Action item: Within the data that follows, set down exactly the lines from the one containing "# CPC014 HT29 6H-l-6307-10.0" through the one containing "- KCND3 (potassium", both ends included.

═══ Dataset content

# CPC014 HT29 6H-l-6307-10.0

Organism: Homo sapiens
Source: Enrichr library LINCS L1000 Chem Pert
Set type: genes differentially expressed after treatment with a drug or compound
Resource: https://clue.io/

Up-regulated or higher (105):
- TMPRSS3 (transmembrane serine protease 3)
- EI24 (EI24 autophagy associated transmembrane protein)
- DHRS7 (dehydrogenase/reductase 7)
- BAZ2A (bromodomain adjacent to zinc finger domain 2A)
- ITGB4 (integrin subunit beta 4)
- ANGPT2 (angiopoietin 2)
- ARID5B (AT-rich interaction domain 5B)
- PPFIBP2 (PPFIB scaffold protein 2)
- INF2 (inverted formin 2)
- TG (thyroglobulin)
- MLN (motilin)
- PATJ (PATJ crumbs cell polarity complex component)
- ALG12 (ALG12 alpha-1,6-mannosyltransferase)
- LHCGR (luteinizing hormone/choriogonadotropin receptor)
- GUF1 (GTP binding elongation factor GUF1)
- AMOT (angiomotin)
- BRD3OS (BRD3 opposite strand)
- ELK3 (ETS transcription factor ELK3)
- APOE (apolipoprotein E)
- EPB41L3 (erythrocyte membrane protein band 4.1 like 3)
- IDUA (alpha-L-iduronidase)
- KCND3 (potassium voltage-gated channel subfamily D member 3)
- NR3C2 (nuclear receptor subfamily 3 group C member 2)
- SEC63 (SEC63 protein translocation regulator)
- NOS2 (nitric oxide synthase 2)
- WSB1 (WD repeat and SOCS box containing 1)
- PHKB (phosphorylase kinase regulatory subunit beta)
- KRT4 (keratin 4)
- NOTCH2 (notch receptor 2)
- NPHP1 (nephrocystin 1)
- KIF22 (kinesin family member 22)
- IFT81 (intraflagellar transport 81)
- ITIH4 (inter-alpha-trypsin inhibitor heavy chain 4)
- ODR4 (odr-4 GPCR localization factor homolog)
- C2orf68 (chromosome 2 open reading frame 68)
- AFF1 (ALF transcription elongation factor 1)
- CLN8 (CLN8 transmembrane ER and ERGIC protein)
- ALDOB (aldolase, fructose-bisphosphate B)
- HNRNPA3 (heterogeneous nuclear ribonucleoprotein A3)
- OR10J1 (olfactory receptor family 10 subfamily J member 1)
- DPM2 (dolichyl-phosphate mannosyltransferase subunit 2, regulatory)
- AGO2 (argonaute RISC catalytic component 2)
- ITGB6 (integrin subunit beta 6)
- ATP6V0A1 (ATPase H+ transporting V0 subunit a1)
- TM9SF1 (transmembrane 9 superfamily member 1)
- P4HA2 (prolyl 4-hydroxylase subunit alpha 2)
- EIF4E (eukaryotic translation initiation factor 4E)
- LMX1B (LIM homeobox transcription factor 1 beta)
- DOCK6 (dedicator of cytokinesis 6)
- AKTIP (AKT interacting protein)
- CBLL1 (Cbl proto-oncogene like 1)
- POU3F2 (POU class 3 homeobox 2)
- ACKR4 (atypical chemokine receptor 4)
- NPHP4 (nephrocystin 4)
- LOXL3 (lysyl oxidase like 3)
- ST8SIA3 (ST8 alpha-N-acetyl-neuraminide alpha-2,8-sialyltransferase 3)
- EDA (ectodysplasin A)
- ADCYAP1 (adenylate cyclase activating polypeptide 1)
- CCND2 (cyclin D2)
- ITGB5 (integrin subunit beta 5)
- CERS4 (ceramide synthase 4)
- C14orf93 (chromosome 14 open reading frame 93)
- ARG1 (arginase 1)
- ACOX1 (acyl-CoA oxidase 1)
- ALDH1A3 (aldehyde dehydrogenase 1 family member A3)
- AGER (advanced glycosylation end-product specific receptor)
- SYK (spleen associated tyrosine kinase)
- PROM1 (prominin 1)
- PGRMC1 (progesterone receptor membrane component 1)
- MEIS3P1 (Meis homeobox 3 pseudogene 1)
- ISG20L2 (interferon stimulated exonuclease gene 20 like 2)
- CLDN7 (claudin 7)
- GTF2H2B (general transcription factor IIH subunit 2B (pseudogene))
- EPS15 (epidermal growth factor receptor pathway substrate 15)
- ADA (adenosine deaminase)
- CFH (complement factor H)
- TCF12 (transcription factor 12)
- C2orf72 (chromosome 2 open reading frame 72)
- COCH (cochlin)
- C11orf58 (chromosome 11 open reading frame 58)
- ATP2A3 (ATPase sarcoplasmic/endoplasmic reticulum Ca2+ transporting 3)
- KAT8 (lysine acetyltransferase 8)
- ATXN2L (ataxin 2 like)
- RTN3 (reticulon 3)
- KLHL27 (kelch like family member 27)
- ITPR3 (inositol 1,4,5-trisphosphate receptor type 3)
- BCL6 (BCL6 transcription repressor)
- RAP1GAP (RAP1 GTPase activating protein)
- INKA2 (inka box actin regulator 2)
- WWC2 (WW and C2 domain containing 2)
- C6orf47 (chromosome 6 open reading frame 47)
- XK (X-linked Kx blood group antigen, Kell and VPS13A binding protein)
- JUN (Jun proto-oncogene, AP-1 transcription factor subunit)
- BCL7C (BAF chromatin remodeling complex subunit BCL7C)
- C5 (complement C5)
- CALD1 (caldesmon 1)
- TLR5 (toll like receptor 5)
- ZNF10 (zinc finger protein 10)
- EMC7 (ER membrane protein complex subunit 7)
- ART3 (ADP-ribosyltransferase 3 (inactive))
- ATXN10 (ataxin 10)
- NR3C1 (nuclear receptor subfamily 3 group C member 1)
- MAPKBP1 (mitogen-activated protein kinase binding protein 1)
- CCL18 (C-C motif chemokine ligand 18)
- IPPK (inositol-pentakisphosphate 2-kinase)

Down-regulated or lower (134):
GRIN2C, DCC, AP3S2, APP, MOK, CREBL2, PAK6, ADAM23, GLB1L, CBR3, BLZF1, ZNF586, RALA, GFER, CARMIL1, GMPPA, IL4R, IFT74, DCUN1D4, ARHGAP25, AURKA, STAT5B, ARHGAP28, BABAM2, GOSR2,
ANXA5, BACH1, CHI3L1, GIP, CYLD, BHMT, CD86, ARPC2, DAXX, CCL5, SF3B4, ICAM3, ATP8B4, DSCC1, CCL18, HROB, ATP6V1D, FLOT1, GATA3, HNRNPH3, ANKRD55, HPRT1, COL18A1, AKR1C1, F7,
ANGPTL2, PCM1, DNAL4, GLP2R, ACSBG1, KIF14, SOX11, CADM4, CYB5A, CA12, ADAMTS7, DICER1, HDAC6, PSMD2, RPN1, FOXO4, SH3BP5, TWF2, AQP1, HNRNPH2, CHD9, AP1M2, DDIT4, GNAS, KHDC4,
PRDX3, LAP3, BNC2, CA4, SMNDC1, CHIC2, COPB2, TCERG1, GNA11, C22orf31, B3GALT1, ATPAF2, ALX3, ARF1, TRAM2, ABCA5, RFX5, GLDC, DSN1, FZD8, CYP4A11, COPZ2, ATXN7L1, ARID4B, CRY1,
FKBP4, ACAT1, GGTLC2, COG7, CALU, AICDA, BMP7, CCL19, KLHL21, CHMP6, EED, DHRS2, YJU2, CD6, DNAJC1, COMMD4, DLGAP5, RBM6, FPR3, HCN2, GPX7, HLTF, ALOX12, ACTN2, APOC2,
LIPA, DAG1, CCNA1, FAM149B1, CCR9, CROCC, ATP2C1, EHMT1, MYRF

══════
═══ Dataset content

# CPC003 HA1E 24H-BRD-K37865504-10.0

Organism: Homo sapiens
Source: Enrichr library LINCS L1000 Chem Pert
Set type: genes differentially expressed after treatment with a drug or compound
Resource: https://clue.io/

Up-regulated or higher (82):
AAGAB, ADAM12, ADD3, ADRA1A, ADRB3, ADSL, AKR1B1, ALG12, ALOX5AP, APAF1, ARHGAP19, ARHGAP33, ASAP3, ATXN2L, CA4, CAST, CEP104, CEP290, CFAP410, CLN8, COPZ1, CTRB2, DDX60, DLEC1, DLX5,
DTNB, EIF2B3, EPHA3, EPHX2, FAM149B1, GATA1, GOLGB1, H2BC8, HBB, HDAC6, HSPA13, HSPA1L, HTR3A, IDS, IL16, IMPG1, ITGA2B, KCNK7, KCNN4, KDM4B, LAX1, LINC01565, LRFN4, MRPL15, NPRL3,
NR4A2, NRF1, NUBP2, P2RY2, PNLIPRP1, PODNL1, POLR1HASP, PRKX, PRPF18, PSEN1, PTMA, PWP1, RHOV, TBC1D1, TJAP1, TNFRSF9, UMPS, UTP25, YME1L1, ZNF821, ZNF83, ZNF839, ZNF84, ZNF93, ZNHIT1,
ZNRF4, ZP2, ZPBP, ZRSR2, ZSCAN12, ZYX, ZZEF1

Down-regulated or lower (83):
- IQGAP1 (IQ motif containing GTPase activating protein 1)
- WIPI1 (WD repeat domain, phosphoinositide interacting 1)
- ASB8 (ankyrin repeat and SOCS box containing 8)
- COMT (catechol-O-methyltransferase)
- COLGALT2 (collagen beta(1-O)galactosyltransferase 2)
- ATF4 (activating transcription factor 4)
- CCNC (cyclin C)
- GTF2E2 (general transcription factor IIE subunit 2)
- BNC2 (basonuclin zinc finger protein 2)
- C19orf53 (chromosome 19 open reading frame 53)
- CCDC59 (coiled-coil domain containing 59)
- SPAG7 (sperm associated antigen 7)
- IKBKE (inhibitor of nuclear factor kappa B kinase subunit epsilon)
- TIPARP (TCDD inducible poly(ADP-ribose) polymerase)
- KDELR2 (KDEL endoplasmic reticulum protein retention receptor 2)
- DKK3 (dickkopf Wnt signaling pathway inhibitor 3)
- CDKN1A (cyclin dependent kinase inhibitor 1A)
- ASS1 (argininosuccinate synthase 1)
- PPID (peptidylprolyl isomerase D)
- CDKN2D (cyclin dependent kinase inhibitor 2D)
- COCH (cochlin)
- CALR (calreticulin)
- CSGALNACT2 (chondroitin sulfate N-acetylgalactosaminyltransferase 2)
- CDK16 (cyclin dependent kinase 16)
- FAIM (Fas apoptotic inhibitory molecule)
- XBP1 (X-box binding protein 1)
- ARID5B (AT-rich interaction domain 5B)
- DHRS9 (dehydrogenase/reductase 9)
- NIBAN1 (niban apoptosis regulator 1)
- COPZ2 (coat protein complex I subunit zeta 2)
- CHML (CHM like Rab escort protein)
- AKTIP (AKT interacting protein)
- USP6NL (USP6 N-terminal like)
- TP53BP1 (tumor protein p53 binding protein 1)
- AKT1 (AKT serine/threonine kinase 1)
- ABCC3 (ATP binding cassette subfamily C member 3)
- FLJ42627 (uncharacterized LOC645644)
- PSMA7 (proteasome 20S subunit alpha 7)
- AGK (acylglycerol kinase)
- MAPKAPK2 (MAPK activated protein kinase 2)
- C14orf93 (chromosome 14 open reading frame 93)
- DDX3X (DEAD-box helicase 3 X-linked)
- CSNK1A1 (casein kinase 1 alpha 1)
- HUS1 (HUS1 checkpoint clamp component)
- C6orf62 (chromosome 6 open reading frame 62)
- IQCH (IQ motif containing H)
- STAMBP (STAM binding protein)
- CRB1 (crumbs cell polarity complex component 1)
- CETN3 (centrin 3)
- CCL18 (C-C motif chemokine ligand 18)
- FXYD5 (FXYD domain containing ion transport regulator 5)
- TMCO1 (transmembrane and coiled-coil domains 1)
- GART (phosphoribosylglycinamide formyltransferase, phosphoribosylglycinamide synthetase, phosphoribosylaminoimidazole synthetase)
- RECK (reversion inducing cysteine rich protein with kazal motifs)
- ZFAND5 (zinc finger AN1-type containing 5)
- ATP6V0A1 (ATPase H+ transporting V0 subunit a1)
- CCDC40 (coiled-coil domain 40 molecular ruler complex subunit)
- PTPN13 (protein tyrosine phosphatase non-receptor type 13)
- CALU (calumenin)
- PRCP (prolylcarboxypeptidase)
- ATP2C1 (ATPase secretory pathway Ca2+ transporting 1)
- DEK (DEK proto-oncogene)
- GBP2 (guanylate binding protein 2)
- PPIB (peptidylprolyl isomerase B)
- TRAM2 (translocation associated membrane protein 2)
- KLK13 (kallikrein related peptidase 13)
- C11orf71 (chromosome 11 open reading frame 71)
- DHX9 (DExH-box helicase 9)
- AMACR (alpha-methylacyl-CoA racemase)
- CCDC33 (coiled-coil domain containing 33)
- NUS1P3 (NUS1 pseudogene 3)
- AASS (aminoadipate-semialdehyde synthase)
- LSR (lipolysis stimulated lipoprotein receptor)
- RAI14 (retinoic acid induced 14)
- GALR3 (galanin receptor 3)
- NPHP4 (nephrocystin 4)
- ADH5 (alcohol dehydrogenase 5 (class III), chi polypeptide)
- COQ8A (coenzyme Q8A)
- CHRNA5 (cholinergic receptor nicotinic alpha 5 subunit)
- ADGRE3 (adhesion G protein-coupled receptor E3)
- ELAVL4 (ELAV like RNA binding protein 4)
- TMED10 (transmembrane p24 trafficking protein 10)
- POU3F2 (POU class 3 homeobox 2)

══════
═══ Dataset content

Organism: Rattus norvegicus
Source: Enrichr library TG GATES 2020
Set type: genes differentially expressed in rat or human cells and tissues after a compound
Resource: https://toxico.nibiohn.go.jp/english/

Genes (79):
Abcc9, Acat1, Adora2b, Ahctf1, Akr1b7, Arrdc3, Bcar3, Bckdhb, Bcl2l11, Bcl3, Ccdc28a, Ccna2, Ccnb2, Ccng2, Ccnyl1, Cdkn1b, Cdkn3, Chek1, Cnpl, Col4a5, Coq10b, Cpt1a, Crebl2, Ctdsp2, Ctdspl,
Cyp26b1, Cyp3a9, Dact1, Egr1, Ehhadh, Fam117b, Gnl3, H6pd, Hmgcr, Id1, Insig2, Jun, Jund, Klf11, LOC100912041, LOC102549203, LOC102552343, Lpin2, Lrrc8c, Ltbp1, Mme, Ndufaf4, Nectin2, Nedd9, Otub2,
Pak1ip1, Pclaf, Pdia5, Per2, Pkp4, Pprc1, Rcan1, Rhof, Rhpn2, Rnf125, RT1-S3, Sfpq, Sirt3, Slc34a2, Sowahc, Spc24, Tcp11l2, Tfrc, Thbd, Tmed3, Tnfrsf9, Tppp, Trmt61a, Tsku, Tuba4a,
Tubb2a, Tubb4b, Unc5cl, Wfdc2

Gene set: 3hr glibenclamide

══════

Solution to this problem:
# CPC014 HT29 6H-l-6307-10.0

Organism: Homo sapiens
Source: Enrichr library LINCS L1000 Chem Pert
Set type: genes differentially expressed after treatment with a drug or compound
Resource: https://clue.io/

Up-regulated or higher (105):
- TMPRSS3 (transmembrane serine protease 3)
- EI24 (EI24 autophagy associated transmembrane protein)
- DHRS7 (dehydrogenase/reductase 7)
- BAZ2A (bromodomain adjacent to zinc finger domain 2A)
- ITGB4 (integrin subunit beta 4)
- ANGPT2 (angiopoietin 2)
- ARID5B (AT-rich interaction domain 5B)
- PPFIBP2 (PPFIB scaffold protein 2)
- INF2 (inverted formin 2)
- TG (thyroglobulin)
- MLN (motilin)
- PATJ (PATJ crumbs cell polarity complex component)
- ALG12 (ALG12 alpha-1,6-mannosyltransferase)
- LHCGR (luteinizing hormone/choriogonadotropin receptor)
- GUF1 (GTP binding elongation factor GUF1)
- AMOT (angiomotin)
- BRD3OS (BRD3 opposite strand)
- ELK3 (ETS transcription factor ELK3)
- APOE (apolipoprotein E)
- EPB41L3 (erythrocyte membrane protein band 4.1 like 3)
- IDUA (alpha-L-iduronidase)
- KCND3 (potassium voltage-gated channel subfamily D member 3)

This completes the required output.